HPC4Manufacturing Program: A National Laboratory - Industry Partnership in High Performance Computational Simulations for Energy Efficiency: Robin Miles1; Peg Folta1; Jeff Roberts1; 1Lawrence Livermore National Laboratory
The HPC4Manufacture program is a new EERE-sponsored program with the aims of introducing industry to High Performance Computing for advanced science and engineering simulations, transferring advanced simulation techniques developed at the National Laboratories to industry and reducing industrial energy usage. The three partner national laboratories have been working with a variety of large and small companies in a variety of energy intensive industries to improve manufacturing processes and enhance product design. Examples include optimizing steel-making furnaces to reduce energy and coke usage and advanced CFD modeling of turbines used for aerospace and energy generation. Many companies are interested in advanced simulation as a way to reduce costs associated with product/or and process testing. An overview of the program will presented and example projects discussed.

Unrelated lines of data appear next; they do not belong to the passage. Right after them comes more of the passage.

Organism: Saccharomyces cerevisiae
Category: Metabolic

## Description
The biosynthesis of cardiolipin (CL) begins in the endoplasmic reticulum. Glycerone phosphate interacts with an NADPH resulting in the release of NADP and glycerol 3-phosphate. Glycerol 3-phosphate reacts with glycerol-3-phosphate O-acyltransferase resulting in the release of 1-acyl-sn-glycerol 3-phosphate (lysophosphatidic acid or LysoPA). The resulting compound reacts with an acyl-CoA via lysophosphatidate acyltransferase, resulting in the release of a phosphatidic acid (PA or 1,2-diacyl-sn-glycerol 3-phosphate). Phosphatidic acid is transported to the mitochondrial outer membrane. Once in, it gets transported into the mitochondrial inner membrane. The phosphatidic acid reacts with cytidine triphosphate through a phosphatidate cytidyltransferase resulting in the release of a CDP-diacylglycerol (CDP-DG). The resulting compound reacts with a glycerol 3-phosphate through a CDP-diacylglycerol-glycerol-3-phosphate 3-phosphatidyltransferase resulting in the release of cytidine monophosphate and phosphatidylglycerophosphate (PGP). PGP reacts with phosphatidylglycerophosphatase GEP4 resulting in the release of phosphatidylglycerol (PG). PG reacts with a CDP-DG through a cardiolipin synthase resulting in the release of CL and cytidine monophosphate. Cardiolipin remodelling begins with the removal of an acyl chain to form 1-monolysocardiolipin (1-MLCL) via the lipase Cld1p. This is followed by the enzyme Taz1p transferring an acyl chain from a phospholipid (e.g. phosphatidylcholine) to reform cardiolipin.

## Proteins
Glycerol-3-phosphate O-acyltransferase 2 (GPT2, P36148); Glycerol-3-phosphate O-acyltransferase 1 (SCT1, P32784); acyl-CoA:lyso-phospholipid acyltransferase (ALE1, Q08548); Probable 1-acyl-sn-glycerol-3-phosphate acyltransferase (SLC1, P33333); Lipase 4 (TGL4, P36165); Lysophosphatidic acid:oleoyl-CoA acyltransferase 1 (LOA1, Q06508); Lipase 5 (TGL5, Q12043); CDP-diacylglycerol--glycerol-3-phosphate 3-phosphatidyltransferase (PGS1, P25578); Phosphatidate cytidylyltransferase, mitochondrial (TAM41, P53230); Phosphatidylglycerophosphatase GEP4, mitochondrial (GEP4, P38812); Protein UPS1, mitochondrial (UPS1, Q05776); Mitochondrial distribution and morphology protein 34 (MDM34, P53083); Phosphatidate cytidylyltransferase (CDS1, P38221); Mitochondrial distribution and morphology protein 35 (MDM35, O60200); Maintenance of mitochondrial morphology protein 1 (MMM1, P41800); Mitochondrial distribution and morphology protein 10 (MDM10, P18409); Mitochondrial distribution and morphology protein 12 (MDM12, Q92328); Cardiolipin synthase (CMP-forming) (CRD1, Q07560); lipase Cldp1 (CENPK1137D_3078, N1P9W4); transacylase Taz1p (CENPK1137D_1833, N1NWI7)

## Metabolites
(2E)-Hexadecenoyl-CoA; 1-MLCL(0:0/16:0/16:0/16:0); 1-palmitoylglycerol 3-phosphate; 2-MLCL(16:0/16:0/16:0/0:0); CDP-DG(15:1(11Z)/15:1(11Z)); CDP-DG(18:0/20:1(11Z)); CL(15:1(11Z)/15:1(11Z)/18:0/20:1(11Z)); Coenzyme A; Cytidine monophosphate; Cytidine triphosphate; Glycerol 3-phosphate; Glycerone phosphate; Hydrogen Ion; NADP; NADPH; PA(15:1(11Z)/15:1(11Z)); PG(15:1(11Z)/15:1(11Z)); PGP(15:1(11Z)/15:1(11Z)); Palmityl-CoA; Phosphate; Pyrophosphate; Water

## Reactions and transport
1. Hydrogen Ion + Glycerone phosphate + NADPH => NADP + Glycerol 3-phosphate
2. (2E)-Hexadecenoyl-CoA + Glycerol 3-phosphate => Coenzyme A + 1-palmitoylglycerol 3-phosphate; catalyst: Glycerol-3-phosphate O-acyltransferase (GPT2, SCT1)
3. Palmityl-CoA + 1-palmitoylglycerol 3-phosphate => Coenzyme A + PA(15:1(11Z)/15:1(11Z)); catalyst: oleoyl-CoA: lysophosphatidate acyltransferase (LOA1, ALE1, TGL4, SLC1, TGL5)
4. Transport: PA(15:1(11Z)/15:1(11Z)) [Mitochondrial Outer Membrane] => PA(15:1(11Z)/15:1(11Z)) [Inner Membrane]; transporter: Ups1/Mdm35p heterodimer (UPS1, MDM35)
5. Transport: PA(15:1(11Z)/15:1(11Z)) [Endoplasmic Reticulum] => PA(15:1(11Z)/15:1(11Z)) [Mitochondrial Outer Membrane]; transporter: ERMES COMPLEX (MMM1, MDM12, MDM10, MDM34)
6. Cytidine triphosphate + PA(15:1(11Z)/15:1(11Z)) + Hydrogen Ion => CDP-DG(15:1(11Z)/15:1(11Z)) + Pyrophosphate; catalyst: Phosphatidate cytidylyltransferase (CDS1, TAM41); EC 2.7.7.41
7. CDP-DG(15:1(11Z)/15:1(11Z)) + Glycerol 3-phosphate => Cytidine monophosphate + Hydrogen Ion + PGP(15:1(11Z)/15:1(11Z)); catalyst: CDP-diacylglycerol--glycerol-3-phosphate 3-phosphatidyltransferase (PGS1); EC 2.7.8.5
8. Water + PGP(15:1(11Z)/15:1(11Z)) => PG(15:1(11Z)/15:1(11Z)) + Phosphate; catalyst: Phosphatidylglycerophosphatase GEP4, mitochondrial (GEP4); EC 3.1.3.27
9. PG(15:1(11Z)/15:1(11Z)) + CDP-DG(18:0/20:1(11Z)) => Cytidine monophosphate + CL(15:1(11Z)/15:1(11Z)/18:0/20:1(11Z)) + Hydrogen Ion; catalyst: Cardiolipin synthase (CMP-forming) (CRD1); EC 2.7.8.41
10. CL(15:1(11Z)/15:1(11Z)/18:0/20:1(11Z)) => CL(15:1(11Z)/15:1(11Z)/18:0/20:1(11Z)) (the change is not specified)
11. CL(15:1(11Z)/15:1(11Z)/18:0/20:1(11Z)) => 1-MLCL(0:0/16:0/16:0/16:0); catalyst: lipase Cldp1 (CENPK1137D_3078)
12. 1-MLCL(0:0/16:0/16:0/16:0) => 2-MLCL(16:0/16:0/16:0/0:0)
13. 2-MLCL(16:0/16:0/16:0/0:0) => 2-MLCL(16:0/16:0/16:0/0:0) (the change is not specified)
14. 2-MLCL(16:0/16:0/16:0/0:0) => CL(15:1(11Z)/15:1(11Z)/18:0/20:1(11Z)); catalyst: transacylase Taz1p (CENPK1137D_1833)

Pathway: Cardiolipin Biosynthesis CL(15:1(11Z)/15:1(11Z)/18:0/20:1(11Z)) (SMP0011017, PW011875)
Results_151006_Aerobic_0.25_iMM904_NADcorrected_1127_FTHFLm_g_m_n_c (tlawrence3/Tasmanian-Devil): Fatty Acid Metabolism
Organism: Saccharomyces cerevisiae S288C
13 reactions and 13 genes.
The model file names no subsystems; reactions are grouped by the subsystem or pathway that their identifiers have in BiGG, VMH, KEGG or MetaCyc.

reaction | equation | compartment | EC | gene rule | PMID
Carnitine O acetyltransferase  reverse direction  peroxisomal | Acetyl_CoA + L_Carnitine <=> O_Acetylcarnitine + Coenzyme_A | peroxisome | 2.3.1.7 | CAT2 [YML042W] | -
Palmitoyl CoA desaturase  n C160CoA   n C161CoA | Palmitoyl CoA n C160CoA => Hexadecenoyl CoA n C161CoA | cytosol | 1.14.19.1 | OLE1 [YGL055W] | -
Stearoyl CoA desaturase  n C180CoA   n C181CoA | Stearoyl CoA n C180CoA => Octadecenoyl CoA n C181CoA | cytosol | 1.14.19.1 | OLE1 [YGL055W] | -
Fatty acid synthase  n C80   lumped reaction | Acetyl_CoA + 3 Malonyl_CoA => 3 CO2 + 4 Coenzyme_A + octanoate n C80 | cytosol | 2.3.1.85 | ACB1 [YGR037C] and ACC1 [YNR016C] and (FAS1 [YKL182W] and FAS2 [YPL231W]) | -
Fatty acid synthase  n C100 | Malonyl_CoA + octanoate n C80 => CO2 + Coenzyme_A + Decanoate n C100 | cytosol | 2.3.1.85 | ACB1 [YGR037C] and ACC1 [YNR016C] and (FAS1 [YKL182W] and FAS2 [YPL231W]) | -
Fatty acid synthase  n C120 | Decanoate n C100 + Malonyl_CoA => CO2 + Coenzyme_A + Dodecanoate n C120 | cytosol | 2.3.1.85 | ACB1 [YGR037C] and ACC1 [YNR016C] and (FAS1 [YKL182W] and FAS2 [YPL231W]) | -
Fatty acid synthase  n C140 | Dodecanoate n C120 + Malonyl_CoA => CO2 + Coenzyme_A + tetradecanoate n C140 | cytosol | 2.3.1.85 | ACB1 [YGR037C] and ACC1 [YNR016C] and (FAS1 [YKL182W] and FAS2 [YPL231W]) | -
Fatty acid synthase  n C160 | Malonyl_CoA + tetradecanoate n C140 => CO2 + Coenzyme_A + Hexadecanoate n C160 | cytosol | 2.3.1.85 | ACB1 [YGR037C] and ACC1 [YNR016C] and (FAS1 [YKL182W] and FAS2 [YPL231W]) | -
Fatty acid synthase  n C180 | Hexadecanoate n C160 + Malonyl_CoA => CO2 + Coenzyme_A + octadecanoate n C180 | cytosol | 2.3.1.85 | ACB1 [YGR037C] and ACC1 [YNR016C] and (FAS1 [YKL182W] and FAS2 [YPL231W]) | -
Fatty acid synthase  n C181 | Hexadecanoate n C160 + Malonyl_CoA => CO2 + Coenzyme_A + octadecenoate n C181 | cytosol | - | ELO1 [YJL196C] | -
Fatty acid synthase  n C161 | Malonyl_CoA + tetradecanoate n C140 => CO2 + Coenzyme_A + Hexadecenoate n C161 | cytosol | - | ELO1 [YJL196C] | -
Malonyl CoA ACP transacylase  mitochondrial | Malonyl_CoA <=> Coenzyme_A + Malonyl acyl carrier protein | mitochondrion | 2.3.1.-, 2.3.1.0, 2.3.1.39 | ACP1 [YKL192C] and CEM1 [YER061C] and HTD2 [YHR067W] and MCT1 [YOR221C] and ETR1 [YBR026C] and OAR1 [YKL055C] | -
Carnitine O aceyltransferase  mitochondrial | O_Acetylcarnitine + Coenzyme_A <=> Acetyl_CoA + L_Carnitine | mitochondrion | 2.3.1.7 | CAT2 [YML042W] | -

Genes: CAT2, OLE1, ACB1, ACC1, FAS1, FAS2, ELO1, ACP1, CEM1, HTD2, MCT1, ETR1, OAR1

ICME in Design of Hard Materials and Substitution of Critical Raw Materials: Anssi Laukkanen1; Tatu Pinomaa1; Tom Andersson1; Matti Lindroos1; Tomi Suhonen1; Kenneth Holmberg1; 1VTT
The Process-Structure-Properties-Performance (PSPP) paradigm is emerging as one of the cornerstones of implementing integrated computational materials engineering (ICME) for materials R&D needs, such as discovery and development of novel material solutions, optimization and tailoring of product specific materials, and overall troubleshooting materials affiliated problems. We present a case study employing an in-house multiscale materials modeling toolset in design of WC-Co hard materials and TiC-Ni critical raw material substitutes. The approach merges phase field and kinetics modeling of material processing to imaging based modeling of material nano-microstructure to establish causal material properties and performance under typical application environments. Computation driven material design aspects are addressed by an informatics solution incorporating evolutionary computing and machine learning. The results demonstrate how ICME can be applied in designing novel composite materials and finding substitute candidates.